KNCN
- Sinton, Texas; United States;
- Broadcast area: Corpus Christi metropolitan area
- Frequency: 101.3 MHz
- Branding: C101 Rocks

Programming
- Format: Active rock
- Affiliations: Compass Media Networks

Ownership
- Owner: iHeartMedia, Inc.; (iHM Licenses, LLC);
- Sister stations: KKTX, KMXR, KRYS-FM, KSAB, KUNO

History
- First air date: July 1, 1972
- Former call signs: KMIO (1972–1976)

Technical information
- Licensing authority: FCC
- Facility ID: 67186
- Class: C1
- ERP: 100,000 watts
- HAAT: 110 meters (360 ft)
- Transmitter coordinates: 27°55′24.00″N 97°25′26.00″W﻿ / ﻿27.9233333°N 97.4238889°W

Links
- Public license information: Public file; LMS;
- Webcast: Listen live (via iHeartRadio)
- Website: c101.iheart.com

= KNCN =

KNCN (101.3 FM, "C101") is a commercial radio station licensed to Sinton, Texas, United States, and serving the Corpus Christi metropolitan area. Owned by iHeartMedia, it airs an active rock format with studios located on Old Brownsville Road near the Corpus Christi International Airport.

KNCN's transmitter is sited on FM 3161 at FM 1306 in Taft, a community in San Patricio County.

==History==
The station signed on the air on July 1, 1972, as KMIO. It broadcast from a combined studio and tower site north of Corpus Christi Bay and east of Sinton. It used the same tower and power as now, which is a 100,000-watt signal from a 410-foot antenna.

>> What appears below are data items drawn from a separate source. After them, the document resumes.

Valine, leucine, and isoleucine metabolism in Staphylococcus xylosus DMB3-Bh1
Subsystem of AGORA 1.03 Staphylococcus xylosus DMB3-Bh1, a genome-scale metabolic model of Staphylococcus xylosus DMB3-Bh1. It holds 36 reactions and 26 genes.

- (R)-2,3-Dihydroxy-3-methylpentanoate + NADP+ ⇌ (R)-3-Hydroxy-3-methyl-2-oxopentanoate + H+ + NADPH in the cytosol. (R)-2,3-Dihydroxy-3-methylpentanoate:NADP+ oxidoreductase, encoded by g.245259.CDS.204 or g.245259.CDS.204.
- (S)-2-Aceto-2-hydroxybutanoate ⇌ (R)-3-Hydroxy-3-methyl-2-oxopentanoate in the cytosol. (S)-2-Aceto-2-hydroxybutanoate isomerase, encoded by g.245259.CDS.204 or g.245259.CDS.204.
- (R)-2,3-Dihydroxy-3-methylbutanoate → 3-methyl-2-oxobutanoate + H2O in the cytosol. dihydroxy-acid dehydratase (2,3-dihydroxy-3-methylbutanoate) (EC 4.2.1.9), encoded by g.245259.CDS.2334 or g.245259.CDS.189.
- 3-methyl-2-oxobutanoate + H+ + Thiamine diphosphate → 2-Methyl-1-hydroxypropyl-TPP + CO2 in the cytosol. Branched-chain alpha-keto acid dehydrogenase, E1 component, beta subunit (EC 1.2.4.4), encoded by g.245259.CDS.1824 and g.245259.CDS.1273.
- 2-Methyl-1-hydroxypropyl-TPP + lipoamide ⇌ S-(2-Methylpropanoyl)-dihydrolipoamide + Thiamine diphosphate in the cytosol. LPAMMPT, encoded by g.245259.CDS.1273 and g.245259.CDS.1824.
- dihydrolipoamide + isobutyryl-CoA(4-) ⇌ S-(2-Methylpropanoyl)-dihydrolipoamide + CoA in the cytosol. 2-methylpropanoyl-coa[c]:enzyme N6-(dihydrolipoyl)lysine, encoded by g.245259.CDS.1040.
- 3-methyl-2-oxopentanoate + H+ + Thiamine diphosphate → 2-Methyl-1-hydroxybutyl-TPP + CO2 in the cytosol. 3 methyl 2 oxopentanoate decarboxylase, encoded by g.245259.CDS.1273 and g.245259.CDS.1824.
- 2-Methyl-1-hydroxybutyl-TPP + lipoamide ⇌ S-(2-Methylbutanoyl)-dihydrolipoamide + Thiamine diphosphate in the cytosol. LPAMMBT2, encoded by g.245259.CDS.1273 and g.245259.CDS.1824.
- 2-methylbutanoyl-CoA(4-) + dihydrolipoamide ⇌ S-(2-Methylbutanoyl)-dihydrolipoamide + CoA in the cytosol. (S)-2-methylbutanoyl-CoA:enzyme N6-(dihydrolipoyl)lysine S-(2-methylbutanoyl)transferase, encoded by g.245259.CDS.1040.
- dihydrolipoamide + Isovaleryl-CoA ⇌ S-(2-Methylbutanoyl)-dihydrolipoamide + CoA in the cytosol. 3-methylbutanoyl-CoA:enzyme N6-(dihydrolipoyl)lysine, encoded by g.245259.CDS.1040.
- 4-methyl-2-oxopentanoate + H+ + Thiamine diphosphate → 3-Methyl-1-hydroxybutyl-TPP + CO2 in the cytosol. 4-methyl-2-oxopentanoate decarboxylase, encoded by g.245259.CDS.1824 and g.245259.CDS.1273.
- 3-Methyl-1-hydroxybutyl-TPP + lipoamide ⇌ S-(3-Methylbutanoyl)-dihydrolipoamide + Thiamine diphosphate in the cytosol. LPAMMBT, encoded by g.245259.CDS.1824 and g.245259.CDS.1273.
- 2-Oxobutanoate + Hydroxy ethyl Thiamin diphosphate ⇌ (S)-2-Aceto-2-hydroxybutanoate + Thiamine diphosphate in the cytosol. (S)-2-Aceto-2-hydroxybutanoate pyruvate-lyase (carboxylating), encoded by g.245259.CDS.677 and g.245259.CDS.544.
- H+ + pyruvate + Thiamine diphosphate → CO2 + Hydroxy ethyl Thiamin diphosphate in the cytosol. pyruvatethiamin diphosphate acetaldehydetransferase, encoded by g.245259.CDS.75 or (g.245259.CDS.677 and g.245259.CDS.544) or (g.245259.CDS.1413 and g.245259.CDS.1586) or g.245259.CDS.75.
- (S)-2-Acetolactate + Thiamine diphosphate ⇌ Hydroxy ethyl Thiamin diphosphate + pyruvate in the cytosol. 2-Acetolactate pyruvate-lyase (carboxylating) (EC 2.2.1.6), encoded by g.245259.CDS.677 and g.245259.CDS.544.
- S-Acetyldihydrolipoamide + Thiamine diphosphate → Hydroxy ethyl Thiamin diphosphate + lipoamide in the cytosol. Lipoamide synthase, encoded by g.245259.CDS.1586 and g.245259.CDS.1413.
- 3-Carboxy-3-hydroxy-4-methylpentanoate + CoA + H+ ⇌ 3-methyl-2-oxobutanoate + Acetyl-CoA + H2O in the cytosol. 3-methyl-2-oxobutanoate synthase, encoded by g.245259.CDS.639.
- 3-methyl-2-oxobutanoate + CoA + NAD+ → CO2 + isobutyryl-CoA(4-) + NADH in the cytosol. 2-oxoisovalerate dehydrogenase (acylating; 3-methyl-2-oxobutanoate) (EC 1.2.1.25), no gene assigned.
- 2 isobutyryl-CoA(4-) + O2 → 2 2-Methylprop-2-enoyl-CoA + 2 H2O in the cytosol. acyl-CoA dehydrogenase (Isobutiryl-CoA) (EC 1.3.99.2), encoded by g.245259.CDS.353.
- 2-Oxoglutarate + L-valine ⇌ 3-methyl-2-oxobutanoate + L-glutamate(1-) in the cytosol. Valine Transaminase (EC 2.6.1.42, 2.6.1.6), encoded by g.245259.CDS.2306.
- 2-Oxoglutarate + L-isoleucine ⇌ 3-methyl-2-oxopentanoate + L-glutamate(1-) in the cytosol. Isoleucine Transaminase (EC 2.6.1.42), encoded by g.245259.CDS.2306.
- 3-methyl-2-oxopentanoate + CoA + NAD+ → 2-methylbutanoyl-CoA(4-) + CO2 + NADH in the cytosol. 2-oxoisovalerate dehydrogenase (acylating; 3-methyl-2-oxopentanoate) (EC 1.2.1, 1.2.1.25), no gene assigned.
- 2 2-methylbutanoyl-CoA(4-) + O2 → 2 2-methylcrotonoyl-CoA(4-) + 2 H2O in the cytosol. (S)-2-methylbutanoyl-CoA:oxygen 2,3-oxidoreductase (EC 1.3.99.2), encoded by g.245259.CDS.353.
- 2-Oxoglutarate + L-leucine ⇌ 4-methyl-2-oxopentanoate + L-glutamate(1-) in the cytosol. Leucine Transaminase (EC 2.6.1.42, 2.6.1.6, 2.6.1.67), encoded by g.245259.CDS.2306.
- 4-methyl-2-oxopentanoate + CoA + NAD+ ⇌ CO2 + Isovaleryl-CoA + NADH in the cytosol. 2-oxoisovalerate dehydrogenase (acylating; 4-methyl-2-oxopentaoate) (EC 1.2.1, 1.2.1.25), no gene assigned.
- (R)-2,3-Dihydroxy-3-methylpentanoate → 3-methyl-2-oxopentanoate + H2O in the cytosol. Dihydroxy-acid dehydratase (2,3-dihydroxy-3-methylpentanoate) (EC 4.2.1.9), encoded by g.245259.CDS.189 or g.245259.CDS.2334.
- 3-hydroxy-2-methylpropanoate + NAD+ → 2-methyl-3-oxopropanoate + H+ + NADH in the cytosol. 3 hydroxyisobutyrate dehydrogenase, encoded by g.245259.CDS.632 or g.245259.CDS.526 or g.245259.CDS.2125 or g.245259.CDS.552.
- 3-Carboxy-2-hydroxy-4-methylpentanoate + NAD+ ⇌ 3-Carboxy-4-methyl-2-oxopentanoate + H+ + NADH in the cytosol. 3-isopropylmalate dehydrogenase (EC 1.1.1.85), encoded by g.245259.CDS.86 or g.245259.CDS.86.
- 3-Carboxy-4-methyl-2-oxopentanoate + H+ → 4-methyl-2-oxopentanoate + CO2 in the cytosol. 2-Oxo-4-methyl-3-carboxypentanoate decarboxylation (EC 1.1.1.85), encoded by g.245259.CDS.86.
- 3-Carboxy-2-hydroxy-4-methylpentanoate ⇌ 2-Isopropylmaleate + H2O in the cytosol. 3-isopropylmalate dehydratase (EC 4.2.1.33), encoded by g.245259.CDS.473 or g.245259.CDS.182 or (g.245259.CDS.182 and g.245259.CDS.473).
- 2-Isopropylmaleate + H2O ⇌ 3-Carboxy-3-hydroxy-4-methylpentanoate in the cytosol. 2-isopropylmalate hydratase (EC 4.2.1.33), encoded by g.245259.CDS.473 or g.245259.CDS.182 or (g.245259.CDS.182 and g.245259.CDS.473).
- (R)-2,3-Dihydroxy-3-methylbutanoate + NADP+ ⇌ (S)-2-Acetolactate + H+ + NADPH in the cytosol. ketol-acid reductoisomerase (2,3-dihydroxy-3-methylbutanoate) (EC 1.1.1.383, 1.1.1.86), encoded by g.245259.CDS.204 or g.245259.CDS.204.
- (S)-2-Acetolactate ⇌ 2-Oxo-3-hydroxyisovalerate in the cytosol. (S)-2-Acetolactate isomerase, encoded by g.245259.CDS.204.
- (R)-2,3-Dihydroxy-3-methylbutanoate + NADP+ ⇌ 2-Oxo-3-hydroxyisovalerate + H+ + NADPH in the cytosol. ketol-acid reductoisomerase (2,3-dihydroxy-3-methylbutanoate), encoded by g.245259.CDS.204 or g.245259.CDS.204.
- 2-methylacetoacetyl-CoA(4-) + CoA → Acetyl-CoA + Propanoyl-CoA in the cytosol. 2-Methylacetyl-CoA thiolase (EC 2.3.1.16, 2.3.1.9), encoded by g.245259.CDS.2254 or g.245259.CDS.2055 or g.245259.CDS.25.
- acetoacetate + Succinyl-CoA → Acetoacetyl-CoA + Succinate in the cytosol. 3-oxoacid CoA-transferase (Succinyl-CoA: acetoacetate) (EC 2.8.3.5), encoded by g.245259.CDS.2130 or g.245259.CDS.2333.
1776047.0 (lanl/friendlyNets): Pyruvate metabolism
Organism: Clostridium sp. C105KSO15
9 reactions and 14 genes.
The model file names no subsystems; reactions are grouped by the subsystem or pathway that their identifiers have in BiGG, VMH, KEGG or MetaCyc.

reaction | equation | compartment | EC | gene rule | PMID
oxaloacetate carboxy-lyase (pyruvate-forming) | Oxaloacetate + H+ → CO2 + Pyruvate | cytosol | 1.1.1.38, 1.1.1.40, 4.1.1.112 | WP_089992755.1 or WP_089992752.1 or WP_089994103.1 or WP_089987896.1 | -
ATP:pyruvate,water phosphotransferase | H2O + ATP + Pyruvate → Phosphate + AMP + Phosphoenolpyruvate + 3 H+ | cytosol | 2.7.9.2 | WP_089996702.1 | -
ATP:pyruvate,phosphate phosphotransferase | ATP + Phosphate + Pyruvate → PPi + AMP + Phosphoenolpyruvate + 2 H+ | cytosol | 2.7.9.1 | WP_089991624.1 | -
(R)-Lactaldehyde:NAD+ oxidoreductase | D-Lactaldehyde + NAD ⇌ NADH + H+ + 2-Oxopropanal | cytosol | 1.1.1.21, 1.1.1.78, 1.1.1.79 | WP_089988414.1 or WP_089988414.1 | -
(R)-S-Lactoylglutathione methylglyoxal-lyase (isomerizing) | (R)-S-Lactoylglutathione ⇌ GSH + 2-Oxopropanal | cytosol | 4.4.1.5 | WP_038282982.1 | -
(S)-lactaldehyde:NAD+ oxidoreductase | L-Lactaldehyde + H2O + NAD ⇌ NADH + 2 H+ + L-Lactate | cytosol | 1.2.1.-, 1.2.1.21, 1.2.1.22 | WP_089988293.1 | -
Acetyl phosphate phosphohydrolase | H2O + Acetylphosphate → Phosphate + Acetate + H+ | cytosol | 3.6.1.7 | WP_089994011.1 or WP_089989751.1 | -
(S)-Malate:NADP+ oxidoreductase(oxaloacetate-decarboxylating) | NADP + L-Malate → NADPH + CO2 + Pyruvate | cytosol | 1.1.1.40 | WP_089987921.1 | -
Acetyl-CoA:formate C-acetyltransferase | Acetyl-CoA + Formate → CoA + Pyruvate | cytosol | 2.3.1.54 | WP_089988017.1 or WP_089988019.1 | -
Pyrimidine metabolism in Acinetobacter johnsonii XBB1
Subsystem of KBase model GCF_001484935.1, a genome-scale metabolic model of Acinetobacter johnsonii XBB1. It holds 28 reactions and 30 genes.
The model file names no subsystems; reactions are grouped by the subsystem or pathway that their identifiers have in BiGG, VMH, KEGG or MetaCyc.

1. ATP:CMP phosphotransferase, EC 2.7.4.14, 2.7.4.25
   ATP + CMP + H+ ⇌ ADP + CDP  (cytosol)
   Genes: RZ95_RS07590

2. 2'-Deoxycytidine diphosphate:oxidized-thioredoxin 2'-oxidoreductase, EC 1.17.4.1
   CDP + trdrd → H2O + dCDP + trdox  (cytosol)
   Genes: RZ95_RS03745 or RZ95_RS03750

3. ATP:dCDP phosphotransferase, EC 2.7.4.6
   ATP + dCDP ⇌ ADP + dCTP  (cytosol)
   Genes: RZ95_RS02590

4. dCTP aminohydrolase, EC 3.5.4.13
   H2O + H+ + dCTP → NH3 + dUTP  (cytosol)
   Genes: RZ95_RS12200

5. ATP:dUDP phosphotransferase, EC 2.7.4.6
   ATP + dUDP ⇌ ADP + dUTP  (cytosol)
   Genes: RZ95_RS02590

6. dUTP nucleotidohydrolase, EC 3.6.1.19, 3.6.1.23
   H2O + dUTP → PPi + 2 H+ + dUMP  (cytosol)
   Genes: RZ95_RS13350

7. 2'-Deoxyuridine 5'-monophosphate phosphohydrolase, EC 3.1.3.5
   H2O + dUMP → Phosphate + Deoxyuridine  (cytosol)
   Genes: RZ95_RS11280

8. 5,10-Methylenetetrahydrofolate:dUMP C-methyltransferase, EC 2.1.1.45
   5-10-Methylenetetrahydrofolate + dUMP → dTMP + Dihydrofolate  (cytosol)
   Genes: RZ95_RS14540

9. ATP:dTMP phosphotransferase, EC 2.7.4.12, 2.7.4.13, 2.7.4.9
   ATP + H+ + dTMP ⇌ ADP + dTDP  (cytosol)
   Genes: RZ95_RS10700 and RZ95_RS13565

10. ATP:dTDP phosphotransferase, EC 2.7.4.6
   ATP + dTDP ⇌ ADP + TTP  (cytosol)
   Genes: RZ95_RS02590

11. ATP:dCMP phosphotransferase, EC 2.7.4.14, 2.7.4.25
   ATP + H+ + dCMP ⇌ ADP + dCDP  (cytosol)
   Genes: RZ95_RS07590

12. NADPH:oxidized-thioredoxin oxidoreductase, EC 1.6.4.5, 1.8.1.9
   NADPH + H+ + trdox ⇌ NADP + trdrd  (cytosol)
   Genes: RZ95_RS14150 and RZ95_RS13405

13. 2'-Deoxyuridine 5'-diphosphate:oxidized-thioredoxin 2'-oxidoreductase, EC 1.17.4.1
   UDP + trdrd → H2O + dUDP + trdox  (cytosol)
   Genes: RZ95_RS03745 or RZ95_RS03750

14. ATP:CDP phosphotransferase, EC 2.7.4.6
   ATP + CDP ⇌ ADP + CTP  (cytosol)
   Genes: RZ95_RS02590

15. UTP:ammonia ligase(ADP-forming), EC 6.3.4.2
   ATP + NH3 + UTP ⇌ ADP + Phosphate + CTP + 2 H+  (cytosol)
   Genes: RZ95_RS06715

16. CTP aminohydrolase, EC 3.5.4.13
   H2O + CTP + H+ → NH3 + UTP  (cytosol)
   Genes: RZ95_RS12200

17. UTP:L-glutamine amido-ligase (ADP-forming), EC 6.3.4.2
   H2O + ATP + L-Glutamine + UTP → ADP + Phosphate + L-Glutamate + CTP + 2 H+  (cytosol)
   Genes: RZ95_RS06715

18. ATP:UDP phosphotransferase, EC 2.7.4.6
   ATP + UDP ⇌ ADP + UTP  (cytosol)
   Genes: RZ95_RS02590

19. Orotidine-5'-phosphate:diphosphate phospho-alpha-D-ribosyl-transferase, EC 2.4.2.10
   PRPP + Orotate → PPi + H+ + Orotidylic acid  (cytosol)
   Genes: RZ95_RS00615

20. orotidine-5'-phosphate carboxy-lyase (UMP-forming), EC 4.1.1.23
   H+ + Orotidylic acid → CO2 + UMP  (cytosol)
   Genes: RZ95_RS07610

21. ATP:UMP phosphotransferase, EC 2.7.4.14, 2.7.4.22, 2.7.4.4
   ATP + H+ + UMP → ADP + UDP  (cytosol)

22. (S)-Dihydroorotate amidohydrolase, EC 3.5.2.3
   H2O + S-Dihydroorotate ⇌ H+ + N-Carbamoyl-L-aspartate  (cytosol)
   Genes: RZ95_RS11145 and RZ95_RS05435

23. ITP:cytidine 5'-phosphotransferase, EC 2.7.1.48
   ITP + Cytidine ⇌ CMP + H+ + IDP  (cytosol)
   Genes: RZ95_RS07590

24. uracil hydro-lyase (adding D-ribose 5-phosphate;pseudouridine-5'-phosphate-forming), EC 3.2.-.-, 4.2.1.70
   Uracil + ribose-5-phosphate → H2O + Pseudouridine 5'-phosphate  (cytosol)
   Genes: (RZ95_RS07015 and RZ95_RS14725 and RZ95_RS01655) or (RZ95_RS03415 and RZ95_RS14870 and RZ95_RS07425 and RZ95_RS04185 and RZ95_RS10000)

25. UMP:diphosphate phospho-alpha-D-ribosyltransferase, EC 2.4.2.9
   Uracil + PRPP → PPi + H+ + UMP  (cytosol)
   Genes: RZ95_RS03835

26. P1,P4-bis(5'-uridyl)-tetraphosphate uridylohydrolase, EC 3.6.1.17
   H2O + UppppU → UTP + H+ + UMP  (cytosol)
   Genes: RZ95_RS08035

27. hydrogen-carbonate:L-glutamine amido-ligase (ADP-forming, carbamate-phosphorylating), EC 6.3.5.5
   H2O + 2 ATP + L-Glutamine + H2CO3 → 2 ADP + Phosphate + L-Glutamate + 2 H+ + Carbamoylphosphate  (cytosol)
   Genes: RZ95_RS04365 and RZ95_RS04370

28. Carbamoyl-phosphate:L-aspartate carbamoyltransferase, EC 2.1.3.2
   L-Aspartate + Carbamoylphosphate → Phosphate + H+ + N-Carbamoyl-L-aspartate  (cytosol)
   Genes: RZ95_RS05430

Genes: RZ95_RS07590, RZ95_RS02590, RZ95_RS07610, RZ95_RS00615, RZ95_RS11145, RZ95_RS05435, RZ95_RS07015, RZ95_RS14725, RZ95_RS01655, RZ95_RS03415, RZ95_RS14870, RZ95_RS07425, RZ95_RS04185, RZ95_RS10000, RZ95_RS03835, RZ95_RS06715, RZ95_RS05430, RZ95_RS08035, RZ95_RS12200, RZ95_RS04365, RZ95_RS04370, RZ95_RS03745, RZ95_RS03750, RZ95_RS11280, RZ95_RS13350, RZ95_RS10700, RZ95_RS13565, RZ95_RS14150, RZ95_RS13405, RZ95_RS14540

The site had on-air studios, a bathroom, and the transmitter room. The first main transmitter was a Collins 831-G1. In 1976, it switched to a progressive rock format, the first commercial FM rock station in Corpus Christi. That was coupled with a change in call letters to KNCN.

It was sold to Tippie Communications whose shareholders had been involved with KHFI-AM-FM-TV in Austin, with Rollins/Terminix. By the 1980s, it was co-owned with KVLY-FM in Edinburg, Texas. At that point, it moved to a more formatted album rock sound, playing the top tracks from the biggest selling rock albums. In the 2000s, the station switched to the active rock panel per Mediabase.

In later years, sales offices were established in the business center of Corpus Christi. They were once in the "600 Building" downtown, and later had their own building on Leopard Street. Early on, the station received permission from the FCC to use "Sinton-Taft" in its station identification. A bit later, KNCN changed that to "Sinton-Corpus Christi" to identify its city of license.

Morning show hosts have included Greg and LJ, Ray Lytle and Jon Lamb, Tim and Rex "Two Guys in the Morning". Hannah Storm of ESPN had a brief stint as a C-101 DJ in the early 1980s.